» Assigned task: The required result is every line of the records that includes "reporter".

» Provided material:
cortical endoplasmic reticulum detached from plasma membrane
Schizosaccharomyces pombe, PomBase single-locus phenotype annotations

A physical cellular phenotype observed in the vegetative growth phase of the life cycle in which the cortical endoplasmic reticulum (ER) is dissociated from the plasma membrane. Normally, cortical ER tubules are closely juxtaposed to the plasma membrane.

Identifier: FYPO:0007572
Synonyms: cortical endoplasmic reticulum detached from plasma membrane during vegetative growth; cortical endoplasmic reticulum dissociated from plasma membrane; cortical ER detached from plasma membrane
Parent terms: is a abnormal endoplasmic reticulum morphology

Genes whose perturbation gives this phenotype (1):
- rtn1 (reticulon Rtn1): rtn1delta (deletion, cell growth assay) PMID:19571115
Organism: Homo sapiens
Source: Harmonizome dataset Reactome Pathways 2014
Set type: pathway

Genes (14):
CAB39 CAB39L PPM1A PRKAA1 PRKAA2 PRKAB1 PRKAB2 PRKAG1 PRKAG2 PRKAG3 RPTOR STK11 STRADA STRADB

Gene list: Regulation of AMPK activity via LKB1
Organism: Sus scrofa
Source: Gene Ontology annotations
Aspect: biological process
Evidence codes: IBA biological aspect of ancestor; IEA electronic annotation

Genes annotated directly (1):
- PLXNA3 (plexin A3): involved in, IBA; IEA

Genes annotated directly: involved in, IBA (8):
ARK2C, CHN1, KIF5C, NTN1, NTN3, NTN5, RAC3, SEMA3A

Genes annotated directly: involved in, IEA (6):
EPHA4, LHX1, NRP1, PLXNA4, SLIT1, SLIT2

Further genes annotated to more specific terms (1):
SEMA3F

GO term: motor neuron axon guidance
The process in which the migration of an axon growth cone of a motor neuron is directed to a specific target site in response to a combination of attractive and repulsive cues.
Identifier: GO:0008045
Synonyms: motoneuron axon guidance; motor axon guidance; motor axon pathfinding
Parent terms: is a axon guidance
Child terms with annotated genes: branchiomotor neuron axon guidance (4)
# chemical compound accumulation: decreased (8-hydroxyoctanoic acid)

Organism: Saccharomyces cerevisiae S288C
Source: Saccharomyces Genome Database phenotype annotations

Genes whose perturbation gives this phenotype (2):
- FAA2 (medium-chain fatty acid-CoA ligase FAA2): null, classical genetics, Increased degradation of 8-hydroxyoctanoic acid by 50% PMID:31867212
- POX1 (acyl-CoA oxidase): null, classical genetics, Increased degradation of 8-hydroxyoctanoic acid by 50% PMID:31867212

Parent terms: is a chemical compound accumulation: decreased
MSpapppa
Caenorhabditis elegans, Alliance of Genome Resources curated wild-type expression

embryonic cell

Identifier: WBbt:0005979
Parent terms: is a embryonic cell

Genes expressed here (2):
- egl-18 (Putative transcription factor egl-18): (Nematoda Life Stage, in situ reporter) PMID:11532911
- elt-6 (Transcription factor elt-6): (Nematoda Life Stage, in situ reporter) PMID:11532911
microRNA set: FAM71F2
Species: Homo sapiens
Database: miEAA, miRTarBase mature

microRNAs (142):
hsa-miR-122-5p, hsa-miR-1245a, hsa-miR-1261, hsa-miR-1272, hsa-miR-1273h-5p, hsa-miR-1289, hsa-miR-129-5p, hsa-miR-1295b-5p, hsa-miR-1304-3p, hsa-miR-1306-5p, hsa-miR-1307-3p, hsa-miR-1322, hsa-miR-142-5p, hsa-miR-143-3p, hsa-miR-149-3p, hsa-miR-149-5p, hsa-miR-151a-5p, hsa-miR-151b, hsa-miR-1912-3p, hsa-miR-204-3p, hsa-miR-2117, hsa-miR-214-5p, hsa-miR-215-3p, hsa-miR-2355-5p, hsa-miR-29a-3p,
hsa-miR-29b-3p, hsa-miR-29c-3p, hsa-miR-3064-5p, hsa-miR-30b-3p, hsa-miR-30c-1-3p, hsa-miR-30c-2-3p, hsa-miR-3120-5p, hsa-miR-3122, hsa-miR-3130-5p, hsa-miR-3156-3p, hsa-miR-3163, hsa-miR-3165, hsa-miR-3192-5p, hsa-miR-3198, hsa-miR-323b-3p, hsa-miR-335-5p, hsa-miR-340-3p, hsa-miR-363-5p, hsa-miR-3682-3p, hsa-miR-3689a-3p, hsa-miR-3689b-3p, hsa-miR-3689c, hsa-miR-3689d, hsa-miR-376b-5p, hsa-miR-376c-5p,
hsa-miR-377-5p, hsa-miR-383-3p, hsa-miR-3913-5p, hsa-miR-4273, hsa-miR-4282, hsa-miR-4294, hsa-miR-4301, hsa-miR-4309, hsa-miR-431-5p, hsa-miR-4314, hsa-miR-4482-5p, hsa-miR-450a-1-3p, hsa-miR-4534, hsa-miR-4638-5p, hsa-miR-4646-5p, hsa-miR-4677-5p, hsa-miR-4695-3p, hsa-miR-4708-5p, hsa-miR-4728-5p, hsa-miR-4765, hsa-miR-4768-5p, hsa-miR-4770, hsa-miR-4772-3p, hsa-miR-4779, hsa-miR-4794,
hsa-miR-5001-3p, hsa-miR-500a-5p, hsa-miR-504-3p, hsa-miR-515-5p, hsa-miR-519d-5p, hsa-miR-519e-5p, hsa-miR-532-3p, hsa-miR-5590-3p, hsa-miR-5591-3p, hsa-miR-5682, hsa-miR-5692a, hsa-miR-5695, hsa-miR-6086, hsa-miR-6088, hsa-miR-6089, hsa-miR-6134, hsa-miR-619-5p, hsa-miR-6499-3p, hsa-miR-6504-5p, hsa-miR-6506-5p, hsa-miR-6507-3p, hsa-miR-6513-5p, hsa-miR-6514-3p, hsa-miR-6514-5p, hsa-miR-6516-5p,
hsa-miR-652-5p, hsa-miR-664a-5p, hsa-miR-6732-3p, hsa-miR-6739-3p, hsa-miR-6741-3p, hsa-miR-6745, hsa-miR-6773-3p, hsa-miR-6778-3p, hsa-miR-6779-5p, hsa-miR-6780a-5p, hsa-miR-6785-5p, hsa-miR-6788-5p, hsa-miR-6791-3p, hsa-miR-6799-5p, hsa-miR-6804-5p, hsa-miR-6807-5p, hsa-miR-6811-3p, hsa-miR-6822-3p, hsa-miR-6827-3p, hsa-miR-6829-3p, hsa-miR-6833-3p, hsa-miR-6836-3p, hsa-miR-6840-3p, hsa-miR-6845-3p, hsa-miR-6851-5p,
hsa-miR-6871-3p, hsa-miR-6873-3p, hsa-miR-6879-3p, hsa-miR-6880-5p, hsa-miR-6883-5p, hsa-miR-6888-3p, hsa-miR-6890-3p, hsa-miR-7106-5p, hsa-miR-7156-5p, hsa-miR-760, hsa-miR-7847-3p, hsa-miR-7977, hsa-miR-8055, hsa-miR-8057, hsa-miR-8079, hsa-miR-8082, hsa-miR-887-5p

» Task answer:
- egl-18 (Putative transcription factor egl-18): (Nematoda Life Stage, in situ reporter) PMID:11532911
- elt-6 (Transcription factor elt-6): (Nematoda Life Stage, in situ reporter) PMID:11532911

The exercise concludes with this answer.